**TRY IT**. In the entries below, how many lines hold the string "files"? Answer with the number only.

**MATERIAL FOR THE TASK**.
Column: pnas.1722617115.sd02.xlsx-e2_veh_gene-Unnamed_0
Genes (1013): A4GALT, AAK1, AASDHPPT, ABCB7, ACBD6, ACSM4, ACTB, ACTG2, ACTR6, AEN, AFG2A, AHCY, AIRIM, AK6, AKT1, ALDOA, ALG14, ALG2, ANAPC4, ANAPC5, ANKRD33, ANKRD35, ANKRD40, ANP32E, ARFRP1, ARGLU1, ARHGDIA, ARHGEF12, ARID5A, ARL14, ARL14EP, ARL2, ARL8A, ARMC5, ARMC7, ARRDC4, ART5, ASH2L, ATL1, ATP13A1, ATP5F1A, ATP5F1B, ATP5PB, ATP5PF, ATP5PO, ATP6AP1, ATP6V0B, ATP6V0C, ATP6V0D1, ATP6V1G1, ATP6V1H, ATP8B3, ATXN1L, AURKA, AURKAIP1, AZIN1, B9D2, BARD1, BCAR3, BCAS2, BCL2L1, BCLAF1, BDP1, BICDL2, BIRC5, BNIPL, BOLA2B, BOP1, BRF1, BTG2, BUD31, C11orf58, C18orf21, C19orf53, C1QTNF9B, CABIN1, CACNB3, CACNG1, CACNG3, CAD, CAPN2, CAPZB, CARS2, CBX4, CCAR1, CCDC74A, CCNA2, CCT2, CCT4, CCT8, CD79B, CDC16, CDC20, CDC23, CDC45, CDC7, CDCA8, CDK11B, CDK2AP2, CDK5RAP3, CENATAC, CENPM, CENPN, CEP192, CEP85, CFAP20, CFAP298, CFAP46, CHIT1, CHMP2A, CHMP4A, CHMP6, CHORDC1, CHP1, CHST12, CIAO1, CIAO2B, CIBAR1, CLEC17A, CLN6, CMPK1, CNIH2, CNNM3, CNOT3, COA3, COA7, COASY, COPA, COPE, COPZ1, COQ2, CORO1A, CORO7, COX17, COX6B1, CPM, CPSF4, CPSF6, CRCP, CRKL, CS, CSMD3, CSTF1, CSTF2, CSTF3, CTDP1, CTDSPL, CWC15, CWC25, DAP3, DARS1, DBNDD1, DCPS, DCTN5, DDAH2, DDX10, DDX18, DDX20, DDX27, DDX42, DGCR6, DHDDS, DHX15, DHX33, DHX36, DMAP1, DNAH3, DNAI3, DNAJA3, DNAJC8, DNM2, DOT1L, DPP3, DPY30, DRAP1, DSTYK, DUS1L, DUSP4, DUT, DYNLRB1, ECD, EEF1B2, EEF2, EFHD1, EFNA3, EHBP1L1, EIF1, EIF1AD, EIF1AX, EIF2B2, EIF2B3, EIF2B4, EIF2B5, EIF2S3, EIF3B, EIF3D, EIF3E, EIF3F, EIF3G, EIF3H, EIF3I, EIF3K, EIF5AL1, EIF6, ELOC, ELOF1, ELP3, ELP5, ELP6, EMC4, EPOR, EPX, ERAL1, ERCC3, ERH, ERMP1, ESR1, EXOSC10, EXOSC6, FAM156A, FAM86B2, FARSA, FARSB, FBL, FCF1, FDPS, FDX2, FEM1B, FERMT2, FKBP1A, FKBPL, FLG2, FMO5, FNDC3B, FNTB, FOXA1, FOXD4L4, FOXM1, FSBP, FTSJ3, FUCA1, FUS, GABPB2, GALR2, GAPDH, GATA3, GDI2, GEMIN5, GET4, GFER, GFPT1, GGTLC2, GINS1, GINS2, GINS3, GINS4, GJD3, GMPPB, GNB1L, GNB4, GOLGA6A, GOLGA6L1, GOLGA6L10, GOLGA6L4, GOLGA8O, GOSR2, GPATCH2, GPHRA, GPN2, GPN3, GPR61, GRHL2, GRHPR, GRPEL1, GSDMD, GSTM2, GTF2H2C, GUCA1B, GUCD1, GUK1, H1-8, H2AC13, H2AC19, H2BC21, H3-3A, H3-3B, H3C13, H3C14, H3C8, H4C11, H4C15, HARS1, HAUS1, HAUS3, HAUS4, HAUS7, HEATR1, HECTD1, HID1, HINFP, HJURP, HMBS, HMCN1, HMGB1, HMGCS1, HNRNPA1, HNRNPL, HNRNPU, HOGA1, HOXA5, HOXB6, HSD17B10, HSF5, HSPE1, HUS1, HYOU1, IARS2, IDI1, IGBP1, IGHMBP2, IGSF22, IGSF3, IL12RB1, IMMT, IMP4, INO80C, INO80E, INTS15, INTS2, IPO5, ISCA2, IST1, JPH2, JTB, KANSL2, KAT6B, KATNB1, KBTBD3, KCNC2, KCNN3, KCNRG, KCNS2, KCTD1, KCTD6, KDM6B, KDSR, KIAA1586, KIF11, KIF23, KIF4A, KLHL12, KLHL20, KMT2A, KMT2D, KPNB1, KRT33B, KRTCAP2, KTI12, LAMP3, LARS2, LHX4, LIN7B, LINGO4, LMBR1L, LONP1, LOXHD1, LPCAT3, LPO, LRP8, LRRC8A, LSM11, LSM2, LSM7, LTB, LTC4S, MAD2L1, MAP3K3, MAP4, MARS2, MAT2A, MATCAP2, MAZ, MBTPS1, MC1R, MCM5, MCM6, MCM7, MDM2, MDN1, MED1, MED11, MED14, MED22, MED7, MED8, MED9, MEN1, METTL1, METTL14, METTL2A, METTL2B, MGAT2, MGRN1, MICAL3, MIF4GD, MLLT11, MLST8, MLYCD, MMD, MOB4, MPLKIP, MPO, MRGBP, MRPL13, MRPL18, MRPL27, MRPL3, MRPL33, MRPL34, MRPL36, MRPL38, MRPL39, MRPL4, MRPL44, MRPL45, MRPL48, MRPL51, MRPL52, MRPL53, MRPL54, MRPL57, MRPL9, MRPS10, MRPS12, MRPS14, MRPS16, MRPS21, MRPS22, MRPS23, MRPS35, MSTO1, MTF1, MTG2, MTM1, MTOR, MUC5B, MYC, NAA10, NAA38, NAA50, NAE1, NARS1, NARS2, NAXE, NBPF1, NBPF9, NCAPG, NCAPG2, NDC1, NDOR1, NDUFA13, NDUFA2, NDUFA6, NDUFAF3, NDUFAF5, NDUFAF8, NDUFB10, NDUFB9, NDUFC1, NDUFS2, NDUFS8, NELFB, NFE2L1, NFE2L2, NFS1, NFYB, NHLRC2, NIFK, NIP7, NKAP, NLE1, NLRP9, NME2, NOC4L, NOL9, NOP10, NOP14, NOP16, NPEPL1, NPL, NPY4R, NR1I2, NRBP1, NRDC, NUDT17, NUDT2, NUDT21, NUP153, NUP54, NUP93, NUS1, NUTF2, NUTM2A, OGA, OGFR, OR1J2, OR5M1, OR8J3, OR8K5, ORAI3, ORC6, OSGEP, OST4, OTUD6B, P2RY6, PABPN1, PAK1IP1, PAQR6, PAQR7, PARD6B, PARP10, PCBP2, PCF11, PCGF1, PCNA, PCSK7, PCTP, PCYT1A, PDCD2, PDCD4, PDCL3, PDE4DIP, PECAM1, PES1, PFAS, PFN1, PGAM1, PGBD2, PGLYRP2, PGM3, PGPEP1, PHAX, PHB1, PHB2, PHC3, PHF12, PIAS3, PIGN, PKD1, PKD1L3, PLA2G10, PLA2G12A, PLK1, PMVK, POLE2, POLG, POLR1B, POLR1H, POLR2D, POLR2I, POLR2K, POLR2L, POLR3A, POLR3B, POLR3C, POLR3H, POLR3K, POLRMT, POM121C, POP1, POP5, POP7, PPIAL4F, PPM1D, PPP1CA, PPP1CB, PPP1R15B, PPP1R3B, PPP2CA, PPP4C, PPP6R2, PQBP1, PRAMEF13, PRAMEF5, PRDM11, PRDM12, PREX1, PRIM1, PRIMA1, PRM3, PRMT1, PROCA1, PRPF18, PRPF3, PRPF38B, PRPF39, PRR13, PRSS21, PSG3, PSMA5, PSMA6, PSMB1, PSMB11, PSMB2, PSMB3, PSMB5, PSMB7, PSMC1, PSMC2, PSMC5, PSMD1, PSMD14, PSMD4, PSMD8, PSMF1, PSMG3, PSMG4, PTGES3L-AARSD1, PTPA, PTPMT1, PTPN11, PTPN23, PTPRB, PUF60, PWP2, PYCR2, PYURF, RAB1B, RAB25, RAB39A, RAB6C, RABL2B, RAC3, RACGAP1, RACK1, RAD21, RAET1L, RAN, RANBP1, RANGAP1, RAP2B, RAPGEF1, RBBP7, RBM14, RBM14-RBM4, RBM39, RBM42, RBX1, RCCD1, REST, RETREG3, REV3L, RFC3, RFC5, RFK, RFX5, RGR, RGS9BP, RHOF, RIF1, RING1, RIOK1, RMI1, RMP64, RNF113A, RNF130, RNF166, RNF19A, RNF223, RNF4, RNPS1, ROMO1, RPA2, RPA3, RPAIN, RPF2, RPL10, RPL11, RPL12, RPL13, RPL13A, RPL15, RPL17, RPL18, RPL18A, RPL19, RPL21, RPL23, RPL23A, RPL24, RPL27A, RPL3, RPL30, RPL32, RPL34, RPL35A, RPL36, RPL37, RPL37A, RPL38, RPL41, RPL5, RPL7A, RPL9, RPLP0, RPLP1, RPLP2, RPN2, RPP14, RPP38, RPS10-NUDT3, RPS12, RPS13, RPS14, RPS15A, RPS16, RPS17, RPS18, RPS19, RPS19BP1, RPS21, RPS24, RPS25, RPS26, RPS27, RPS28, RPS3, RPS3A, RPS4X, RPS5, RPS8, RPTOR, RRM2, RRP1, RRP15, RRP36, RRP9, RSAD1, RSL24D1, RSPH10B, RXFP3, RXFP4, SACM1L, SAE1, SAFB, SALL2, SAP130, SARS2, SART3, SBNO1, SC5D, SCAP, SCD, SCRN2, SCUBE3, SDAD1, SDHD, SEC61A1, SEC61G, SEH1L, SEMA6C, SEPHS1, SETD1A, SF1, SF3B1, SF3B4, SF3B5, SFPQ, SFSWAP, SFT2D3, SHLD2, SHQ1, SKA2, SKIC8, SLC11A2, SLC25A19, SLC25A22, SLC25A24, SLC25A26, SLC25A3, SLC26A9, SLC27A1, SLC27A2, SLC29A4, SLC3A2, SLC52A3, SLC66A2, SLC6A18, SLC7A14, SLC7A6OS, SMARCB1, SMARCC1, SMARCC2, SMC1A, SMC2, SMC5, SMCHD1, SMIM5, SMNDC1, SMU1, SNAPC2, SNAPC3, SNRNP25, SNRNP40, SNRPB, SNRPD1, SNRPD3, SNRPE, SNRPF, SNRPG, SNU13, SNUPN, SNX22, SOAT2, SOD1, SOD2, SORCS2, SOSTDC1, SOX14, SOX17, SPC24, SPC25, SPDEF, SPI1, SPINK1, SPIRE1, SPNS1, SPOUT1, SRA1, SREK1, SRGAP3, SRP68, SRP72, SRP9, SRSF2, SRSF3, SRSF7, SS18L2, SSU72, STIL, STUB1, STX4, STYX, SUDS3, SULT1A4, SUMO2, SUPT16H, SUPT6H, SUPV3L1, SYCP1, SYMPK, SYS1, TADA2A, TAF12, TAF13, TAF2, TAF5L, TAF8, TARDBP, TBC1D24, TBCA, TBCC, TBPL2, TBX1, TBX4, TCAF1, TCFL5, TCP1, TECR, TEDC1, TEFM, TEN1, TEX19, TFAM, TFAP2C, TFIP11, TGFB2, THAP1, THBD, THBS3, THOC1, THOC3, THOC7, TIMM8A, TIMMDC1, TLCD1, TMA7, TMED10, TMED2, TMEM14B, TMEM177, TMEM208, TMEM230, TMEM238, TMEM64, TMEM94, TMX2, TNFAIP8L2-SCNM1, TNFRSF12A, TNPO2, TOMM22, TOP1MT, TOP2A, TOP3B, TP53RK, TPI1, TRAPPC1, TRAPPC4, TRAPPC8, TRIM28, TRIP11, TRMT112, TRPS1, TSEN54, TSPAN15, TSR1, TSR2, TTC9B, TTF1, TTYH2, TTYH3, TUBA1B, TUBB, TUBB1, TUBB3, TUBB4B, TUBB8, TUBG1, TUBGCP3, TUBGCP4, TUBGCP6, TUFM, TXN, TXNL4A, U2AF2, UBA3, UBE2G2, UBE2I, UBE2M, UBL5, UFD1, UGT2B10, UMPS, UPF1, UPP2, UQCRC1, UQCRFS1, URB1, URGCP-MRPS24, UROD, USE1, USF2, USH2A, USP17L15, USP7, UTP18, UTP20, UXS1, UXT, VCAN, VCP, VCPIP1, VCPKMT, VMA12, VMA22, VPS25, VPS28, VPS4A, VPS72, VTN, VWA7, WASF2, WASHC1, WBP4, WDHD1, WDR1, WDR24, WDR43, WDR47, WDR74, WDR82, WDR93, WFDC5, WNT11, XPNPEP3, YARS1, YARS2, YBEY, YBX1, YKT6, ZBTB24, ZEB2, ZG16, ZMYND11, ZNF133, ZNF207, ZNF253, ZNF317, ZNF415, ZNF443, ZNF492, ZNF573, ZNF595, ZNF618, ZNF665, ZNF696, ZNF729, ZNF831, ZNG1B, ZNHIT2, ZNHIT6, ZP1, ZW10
---
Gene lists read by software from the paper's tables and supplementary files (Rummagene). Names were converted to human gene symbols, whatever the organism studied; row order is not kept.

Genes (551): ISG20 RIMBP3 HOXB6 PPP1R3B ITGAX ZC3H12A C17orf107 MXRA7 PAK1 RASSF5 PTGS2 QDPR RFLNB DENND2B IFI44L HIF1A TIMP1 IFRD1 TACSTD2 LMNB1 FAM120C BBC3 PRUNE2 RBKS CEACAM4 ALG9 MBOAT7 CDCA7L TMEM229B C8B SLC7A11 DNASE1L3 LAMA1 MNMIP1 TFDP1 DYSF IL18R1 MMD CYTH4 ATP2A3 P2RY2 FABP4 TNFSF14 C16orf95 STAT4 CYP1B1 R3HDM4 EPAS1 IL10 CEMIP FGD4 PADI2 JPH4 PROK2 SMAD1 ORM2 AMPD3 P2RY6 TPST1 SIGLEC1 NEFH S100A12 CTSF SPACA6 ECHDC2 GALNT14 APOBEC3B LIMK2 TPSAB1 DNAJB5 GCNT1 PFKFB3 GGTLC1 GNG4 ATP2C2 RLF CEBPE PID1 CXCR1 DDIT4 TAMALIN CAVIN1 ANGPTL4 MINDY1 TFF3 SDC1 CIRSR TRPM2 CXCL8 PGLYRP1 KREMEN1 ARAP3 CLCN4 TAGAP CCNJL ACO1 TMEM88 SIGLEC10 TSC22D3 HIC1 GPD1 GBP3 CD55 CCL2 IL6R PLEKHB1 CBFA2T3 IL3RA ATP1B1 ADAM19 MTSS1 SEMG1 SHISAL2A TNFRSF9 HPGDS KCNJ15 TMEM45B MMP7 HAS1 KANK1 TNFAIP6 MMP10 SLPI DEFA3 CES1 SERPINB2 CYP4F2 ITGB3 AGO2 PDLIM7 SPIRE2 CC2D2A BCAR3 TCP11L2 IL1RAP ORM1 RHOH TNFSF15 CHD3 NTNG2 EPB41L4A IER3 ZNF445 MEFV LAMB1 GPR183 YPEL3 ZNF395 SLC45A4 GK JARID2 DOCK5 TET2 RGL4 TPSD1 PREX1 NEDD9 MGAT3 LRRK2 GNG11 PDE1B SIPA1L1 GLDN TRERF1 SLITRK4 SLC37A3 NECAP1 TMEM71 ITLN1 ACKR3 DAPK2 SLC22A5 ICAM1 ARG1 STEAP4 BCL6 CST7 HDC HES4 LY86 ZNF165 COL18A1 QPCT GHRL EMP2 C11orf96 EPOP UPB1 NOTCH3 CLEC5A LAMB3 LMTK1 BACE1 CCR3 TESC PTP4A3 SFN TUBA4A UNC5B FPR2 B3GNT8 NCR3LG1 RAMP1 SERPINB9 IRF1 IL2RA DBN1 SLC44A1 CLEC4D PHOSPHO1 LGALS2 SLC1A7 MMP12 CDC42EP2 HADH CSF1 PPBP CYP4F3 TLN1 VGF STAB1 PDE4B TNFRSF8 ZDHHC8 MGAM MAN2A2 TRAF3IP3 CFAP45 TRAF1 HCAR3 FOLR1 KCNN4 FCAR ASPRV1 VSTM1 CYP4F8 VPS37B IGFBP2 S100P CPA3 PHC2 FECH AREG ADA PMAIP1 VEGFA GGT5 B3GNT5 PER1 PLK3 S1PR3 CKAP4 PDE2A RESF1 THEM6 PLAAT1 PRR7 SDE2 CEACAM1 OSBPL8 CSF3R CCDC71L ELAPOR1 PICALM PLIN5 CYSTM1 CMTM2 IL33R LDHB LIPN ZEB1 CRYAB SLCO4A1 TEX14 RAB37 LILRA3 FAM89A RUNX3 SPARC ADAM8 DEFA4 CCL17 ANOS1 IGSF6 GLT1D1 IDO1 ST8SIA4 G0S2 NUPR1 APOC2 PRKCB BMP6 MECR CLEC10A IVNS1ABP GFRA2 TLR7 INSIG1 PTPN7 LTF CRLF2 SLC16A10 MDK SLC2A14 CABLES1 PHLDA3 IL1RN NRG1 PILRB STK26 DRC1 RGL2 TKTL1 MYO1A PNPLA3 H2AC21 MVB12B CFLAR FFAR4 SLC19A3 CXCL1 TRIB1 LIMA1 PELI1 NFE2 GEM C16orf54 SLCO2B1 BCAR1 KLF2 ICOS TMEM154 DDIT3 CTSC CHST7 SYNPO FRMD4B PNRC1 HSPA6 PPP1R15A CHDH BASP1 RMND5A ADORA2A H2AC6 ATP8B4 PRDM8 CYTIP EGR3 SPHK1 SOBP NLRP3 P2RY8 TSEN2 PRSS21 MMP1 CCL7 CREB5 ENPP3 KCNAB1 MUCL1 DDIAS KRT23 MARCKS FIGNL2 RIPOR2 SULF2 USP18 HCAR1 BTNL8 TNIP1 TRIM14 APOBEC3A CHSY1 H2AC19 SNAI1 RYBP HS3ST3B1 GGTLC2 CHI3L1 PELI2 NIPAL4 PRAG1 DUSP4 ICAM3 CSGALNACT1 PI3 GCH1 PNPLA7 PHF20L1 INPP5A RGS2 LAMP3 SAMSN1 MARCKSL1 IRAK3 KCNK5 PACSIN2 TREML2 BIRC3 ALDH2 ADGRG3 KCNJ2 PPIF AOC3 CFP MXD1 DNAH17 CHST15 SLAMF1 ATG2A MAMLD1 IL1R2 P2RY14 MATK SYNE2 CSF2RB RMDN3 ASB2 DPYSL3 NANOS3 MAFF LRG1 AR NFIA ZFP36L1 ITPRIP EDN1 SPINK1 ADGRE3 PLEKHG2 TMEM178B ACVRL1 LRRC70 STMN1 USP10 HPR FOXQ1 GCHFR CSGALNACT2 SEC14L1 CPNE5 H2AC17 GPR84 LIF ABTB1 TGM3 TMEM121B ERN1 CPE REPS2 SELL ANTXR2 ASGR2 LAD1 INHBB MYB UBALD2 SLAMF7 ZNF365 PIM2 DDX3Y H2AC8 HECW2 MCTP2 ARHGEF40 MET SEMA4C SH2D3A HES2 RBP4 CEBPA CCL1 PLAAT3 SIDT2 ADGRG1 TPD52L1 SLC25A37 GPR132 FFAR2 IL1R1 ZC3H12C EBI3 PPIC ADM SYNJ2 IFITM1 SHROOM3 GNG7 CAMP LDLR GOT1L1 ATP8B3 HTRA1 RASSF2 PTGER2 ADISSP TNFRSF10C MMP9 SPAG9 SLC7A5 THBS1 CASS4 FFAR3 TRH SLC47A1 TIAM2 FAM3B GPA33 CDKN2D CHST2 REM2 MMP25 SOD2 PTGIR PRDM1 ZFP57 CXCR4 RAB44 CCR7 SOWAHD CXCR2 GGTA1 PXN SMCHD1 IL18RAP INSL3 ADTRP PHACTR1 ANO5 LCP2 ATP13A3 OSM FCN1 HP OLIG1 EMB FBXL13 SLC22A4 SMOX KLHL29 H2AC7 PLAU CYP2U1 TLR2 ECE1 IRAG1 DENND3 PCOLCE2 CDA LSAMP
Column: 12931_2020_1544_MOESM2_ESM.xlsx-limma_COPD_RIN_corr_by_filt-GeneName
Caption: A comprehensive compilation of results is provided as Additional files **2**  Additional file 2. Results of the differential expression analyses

**SOLUTION TO THE EXERCISE**. 2